[Items from a dataset]
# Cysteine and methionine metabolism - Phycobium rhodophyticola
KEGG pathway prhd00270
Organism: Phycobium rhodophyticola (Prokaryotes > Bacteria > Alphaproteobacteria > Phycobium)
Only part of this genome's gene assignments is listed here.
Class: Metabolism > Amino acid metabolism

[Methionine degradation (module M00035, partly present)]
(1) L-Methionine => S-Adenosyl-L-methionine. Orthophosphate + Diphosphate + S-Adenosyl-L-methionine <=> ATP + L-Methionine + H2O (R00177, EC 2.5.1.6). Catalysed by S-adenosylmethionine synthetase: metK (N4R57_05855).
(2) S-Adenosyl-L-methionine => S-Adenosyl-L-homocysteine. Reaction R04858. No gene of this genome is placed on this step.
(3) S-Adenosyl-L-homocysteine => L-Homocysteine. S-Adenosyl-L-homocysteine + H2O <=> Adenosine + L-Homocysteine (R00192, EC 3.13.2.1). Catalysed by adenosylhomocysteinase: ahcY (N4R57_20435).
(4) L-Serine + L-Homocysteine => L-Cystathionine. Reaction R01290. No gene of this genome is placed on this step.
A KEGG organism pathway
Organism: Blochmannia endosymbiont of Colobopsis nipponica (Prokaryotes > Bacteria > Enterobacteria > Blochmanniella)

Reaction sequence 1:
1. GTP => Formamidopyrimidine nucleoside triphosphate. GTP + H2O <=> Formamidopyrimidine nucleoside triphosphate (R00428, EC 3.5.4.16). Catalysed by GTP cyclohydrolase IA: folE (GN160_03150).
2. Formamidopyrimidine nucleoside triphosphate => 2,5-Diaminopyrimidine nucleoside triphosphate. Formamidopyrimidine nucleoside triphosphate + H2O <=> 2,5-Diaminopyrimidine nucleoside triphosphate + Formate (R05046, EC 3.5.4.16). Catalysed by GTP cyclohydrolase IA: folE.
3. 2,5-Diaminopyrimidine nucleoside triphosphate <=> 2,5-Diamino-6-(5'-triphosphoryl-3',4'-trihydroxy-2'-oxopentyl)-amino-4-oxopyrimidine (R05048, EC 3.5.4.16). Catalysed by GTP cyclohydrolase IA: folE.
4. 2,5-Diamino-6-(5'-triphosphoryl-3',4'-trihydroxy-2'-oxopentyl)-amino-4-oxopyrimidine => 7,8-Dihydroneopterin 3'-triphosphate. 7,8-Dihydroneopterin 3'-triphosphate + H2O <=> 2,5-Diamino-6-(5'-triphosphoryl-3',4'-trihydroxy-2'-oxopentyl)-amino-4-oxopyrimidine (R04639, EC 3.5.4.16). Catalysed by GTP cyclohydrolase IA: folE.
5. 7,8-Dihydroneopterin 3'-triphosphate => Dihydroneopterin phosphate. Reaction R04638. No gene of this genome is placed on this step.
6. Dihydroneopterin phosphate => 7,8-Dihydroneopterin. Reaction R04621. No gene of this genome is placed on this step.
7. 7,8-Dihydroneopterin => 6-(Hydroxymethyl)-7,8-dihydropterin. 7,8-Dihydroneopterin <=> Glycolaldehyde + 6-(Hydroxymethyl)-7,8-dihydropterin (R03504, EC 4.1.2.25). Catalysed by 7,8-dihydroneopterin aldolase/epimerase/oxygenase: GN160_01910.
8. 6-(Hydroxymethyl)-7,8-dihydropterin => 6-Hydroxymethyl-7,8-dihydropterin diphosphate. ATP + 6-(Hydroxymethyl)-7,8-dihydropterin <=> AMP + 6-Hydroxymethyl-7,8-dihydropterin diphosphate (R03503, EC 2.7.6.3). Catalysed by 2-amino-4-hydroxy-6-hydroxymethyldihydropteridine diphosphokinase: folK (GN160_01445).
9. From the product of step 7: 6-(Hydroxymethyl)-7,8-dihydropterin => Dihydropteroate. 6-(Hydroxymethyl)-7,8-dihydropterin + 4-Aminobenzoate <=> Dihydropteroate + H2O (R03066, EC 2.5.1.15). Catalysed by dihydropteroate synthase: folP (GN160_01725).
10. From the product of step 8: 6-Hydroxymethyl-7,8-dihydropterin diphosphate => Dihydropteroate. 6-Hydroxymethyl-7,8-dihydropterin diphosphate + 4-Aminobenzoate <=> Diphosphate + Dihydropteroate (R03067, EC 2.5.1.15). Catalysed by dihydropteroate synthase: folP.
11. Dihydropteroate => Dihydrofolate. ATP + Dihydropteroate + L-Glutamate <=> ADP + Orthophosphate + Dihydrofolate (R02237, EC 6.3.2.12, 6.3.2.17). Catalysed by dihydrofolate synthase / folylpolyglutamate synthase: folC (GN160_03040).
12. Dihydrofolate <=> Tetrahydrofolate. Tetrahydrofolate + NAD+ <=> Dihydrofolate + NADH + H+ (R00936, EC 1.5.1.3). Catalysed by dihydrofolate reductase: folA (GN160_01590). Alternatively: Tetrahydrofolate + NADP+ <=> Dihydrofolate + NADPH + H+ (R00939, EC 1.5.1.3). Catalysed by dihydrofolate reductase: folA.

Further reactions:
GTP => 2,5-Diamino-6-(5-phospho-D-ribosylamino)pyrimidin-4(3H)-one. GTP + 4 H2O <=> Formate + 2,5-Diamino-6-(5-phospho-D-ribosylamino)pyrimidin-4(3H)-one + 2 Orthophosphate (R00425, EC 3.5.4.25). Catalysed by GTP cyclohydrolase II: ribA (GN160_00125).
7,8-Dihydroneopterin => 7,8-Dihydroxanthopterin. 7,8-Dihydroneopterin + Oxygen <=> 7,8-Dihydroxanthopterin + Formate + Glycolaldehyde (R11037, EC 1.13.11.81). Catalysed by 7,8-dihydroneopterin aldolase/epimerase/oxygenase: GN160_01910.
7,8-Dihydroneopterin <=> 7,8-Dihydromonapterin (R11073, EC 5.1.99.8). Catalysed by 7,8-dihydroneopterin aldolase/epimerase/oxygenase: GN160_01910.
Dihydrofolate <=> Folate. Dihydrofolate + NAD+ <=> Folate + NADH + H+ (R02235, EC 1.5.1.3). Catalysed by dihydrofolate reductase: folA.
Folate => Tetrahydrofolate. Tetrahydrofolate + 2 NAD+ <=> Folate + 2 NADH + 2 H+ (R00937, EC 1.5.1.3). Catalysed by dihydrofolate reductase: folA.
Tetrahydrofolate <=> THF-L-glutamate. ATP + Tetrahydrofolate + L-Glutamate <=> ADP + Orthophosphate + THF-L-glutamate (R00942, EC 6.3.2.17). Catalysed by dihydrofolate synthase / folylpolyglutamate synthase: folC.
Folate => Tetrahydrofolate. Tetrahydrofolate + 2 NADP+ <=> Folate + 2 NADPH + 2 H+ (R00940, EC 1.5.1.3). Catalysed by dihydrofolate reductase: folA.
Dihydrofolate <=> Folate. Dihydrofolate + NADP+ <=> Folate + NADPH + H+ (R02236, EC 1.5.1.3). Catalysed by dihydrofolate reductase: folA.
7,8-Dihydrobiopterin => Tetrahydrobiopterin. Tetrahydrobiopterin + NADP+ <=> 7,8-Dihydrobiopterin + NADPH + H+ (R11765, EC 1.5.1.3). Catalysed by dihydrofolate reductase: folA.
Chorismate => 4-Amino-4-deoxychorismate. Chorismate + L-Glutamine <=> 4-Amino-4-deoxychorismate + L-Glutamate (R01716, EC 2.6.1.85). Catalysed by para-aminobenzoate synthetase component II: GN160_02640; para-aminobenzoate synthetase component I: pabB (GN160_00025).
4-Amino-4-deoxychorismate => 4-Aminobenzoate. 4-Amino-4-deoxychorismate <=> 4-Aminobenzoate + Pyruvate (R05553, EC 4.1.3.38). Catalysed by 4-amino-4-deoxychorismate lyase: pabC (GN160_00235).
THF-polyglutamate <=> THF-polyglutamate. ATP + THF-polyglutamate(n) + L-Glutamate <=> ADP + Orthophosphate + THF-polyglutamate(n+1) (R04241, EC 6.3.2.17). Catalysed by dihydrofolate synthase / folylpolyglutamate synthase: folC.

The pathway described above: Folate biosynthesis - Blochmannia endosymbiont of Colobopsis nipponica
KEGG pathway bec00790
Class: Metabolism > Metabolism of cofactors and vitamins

§ Exercise description: Above this instruction are the records; retype exactly the lines from the one containing "Organism: Blochmannia endosymbiont" up to and including the one containing "1. GTP => Formamidopyrimidine".

§ Expected answer:
Organism: Blochmannia endosymbiont of Colobopsis nipponica (Prokaryotes > Bacteria > Enterobacteria > Blochmanniella)

Reaction sequence 1:
1. GTP => Formamidopyrimidine nucleoside triphosphate. GTP + H2O <=> Formamidopyrimidine nucleoside triphosphate (R00428, EC 3.5.4.16). Catalysed by GTP cyclohydrolase IA: folE (GN160_03150).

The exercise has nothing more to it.